口ずさむ

 ひとっ風呂浴びれる場所と言われて思いついた場所がそう遠くないところにあったのは幸運だった。

 車の窓を開けると、昼間に比べて少しマシな温度になった風の中に硫黄の匂いが混ざってきていた。


「温泉街か、良いね。よく来てたの?」

「廃墟観光しに都市から来る奴がよくいたからな。一仕事するついでに湯も浴びてた」

「泥棒仕事かよ」

 観静みしずは呆れ苦笑している。

「ひとっ風呂の前に寄らなきゃいけないとこがある」

「どこ? 売店跡地とか?」

「違う。民家だ」





 農機具の置かれた倉がある民家の前で車を止めさせる。俺はそこからできるだけの物を回収して戻った。

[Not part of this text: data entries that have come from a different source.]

Possible Homo sapiens genes, matched automatically to the figure's text: ADAMTS1, APC, PTN, CTNNB1, APCS, MYH9

Caption: Adipocyte-APC Relay. An integrated view of hormonal and dietary influences on APC proliferation and differentiation via glucocorticoid-induced Adamts1 Activation, PTN upregulation, and modulation of the Wnt/β-catenin-MYH9 signaling pathway.
Paper: Glucocorticoid signaling and the impact of high-fat diet on adipogenesis in vivo. Noah K. Babel, et al. Steroids. ;201:109336-109336. PMC11005958, F1
Pathway figure: Glucocorticoid signaling and the impact of high-fat diet on adipogenesis in vivo
Organism: Arabidopsis thaliana
Source: AraCyc PMN 17

Reactions in order:
1. cyanidin-3-O-β-D-glucoside + UDP-α-D-xylose => cyanidin 3-O-β-D-sambubioside + UDP + H+ (EC 2.4.2.51)
   enzyme: anthocyanidin 3-O-glucoside 2'''-O-xylosyltransferase, encoded by AT3G29630, AT5G54010, AT1G64920, AT5G53990, AT1G50580, AT5G54060, AT4G09500, AT4G27560, AT2G22930, AT1G64910, AT4G27570
2. (E)-caffeoyl-CoA + cyanidin 3-O-β-D-sambubioside + H+ => cyanidin 3-O-β-D-(caffeoyl)-sambubioside + coenzyme A (EC 2.3.1)
   no enzyme is linked to this step in the database
3. cyanidin 3-O-β-D-sambubioside + (E)-4-coumaroyl-CoA + H+ => cyanidin 3-O-[6-O-(4-coumaroyl)]-β-D-sambubioside + coenzyme A (EC 2.3.1)
   enzyme: enzyme, encoded by AT1G03940, AT1G03495
   follows step 1
4. pelargonidin-3-O-β-D-glucoside + UDP-α-D-xylose => pelargonidin 3-O-β-D-sambubioside + UDP + H+ (EC 2.4.2.51)
   no enzyme is linked to this step in the database
5. (E)-caffeoyl-CoA + pelargonidin 3-O-β-D-sambubioside + H+ => pelargonidin 3-O-β-D-(caffeoyl)-sambubioside + coenzyme A (EC 2.3.1)
   no enzyme is linked to this step in the database
6. (E)-4-coumaroyl-CoA + pelargonidin 3-O-β-D-sambubioside => pelargonidin 3-O-β-D-(4-coumaroyl)-sambubioside + coenzyme A (EC 2.3.1)
   no enzyme is linked to this step in the database
   follows step 4
7. (E)-4-coumaroyl-CoA + cyanidin-3-O-β-D-glucoside => cyanidin 3-(p-coumaroyl)-glucoside + coenzyme A (EC 2.3.1.215)
   enzyme: anthocyanidin 3-O-glucoside 6''-O-acyltransferase, encoded by AT1G03940, AT1G03495
8. (E)-caffeoyl-CoA + cyanidin-3-O-β-D-glucoside => cyanidin 3-O-β-D-caffeoylglucoside + coenzyme A (EC 2.3.1.215)
   no enzyme is linked to this step in the database
9. (E)-4-coumaroyl-CoA + pelargonidin-3-O-β-D-glucoside => pelargonidin 3-O-β-D-(4-coumaroyl)glucoside + coenzyme A (EC 2.3.1)
   no enzyme is linked to this step in the database
10. pelargonidin-3-O-β-D-glucoside + (E)-caffeoyl-CoA => pelargonidin 3-O-β-D-caffeoylglucoside + pelargonidin 3-O-β-D-caffeoylglucoside + coenzyme A (EC 2.3.1)
   no enzyme is linked to this step in the database

Genes (13): AT3G29630, AT5G54010, AT1G64920, AT5G53990, AT1G50580, UF3GT, AT4G09500, AT4G27560, AT2G22930, AT1G64910, AT4G27570, AT1G03940, AT1G03495

This is the pathway anthocyanidin acylglucoside and acylsambubioside biosynthesis

Identifier: PWY-7679
Pathway class: Anthocyanin Biosynthesis; Metabolic Clusters
Linked pathways: pelargonidin-3-O-β-D-glucoside -> anthocyanin biosynthesis; cyanidin-3-O-β-D-glucoside -> anthocyanin biosynthesis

 車に残っていた観静は、俺が民家からいくつか拝借してきたのを見て眉を顰めた。

「また泥棒?」

「泥棒じゃねえよ。もう誰も戻ってこないからな。それに金になりそうな物は持ってきてない」

 俺は手ぬぐいと、あとはシャベルを掲げた。石鹸もあるにはあったが洗面台で干からび変色していた物を持ち出したくはなかった。

「シャベル? 何で」

「目的地に行けばわかる」

「……あとそれは?」


 観静に指差さされたラジカセを背後に隠す。都市の人間にとっては博物館で飾られるような骨董品じゃなかろうか。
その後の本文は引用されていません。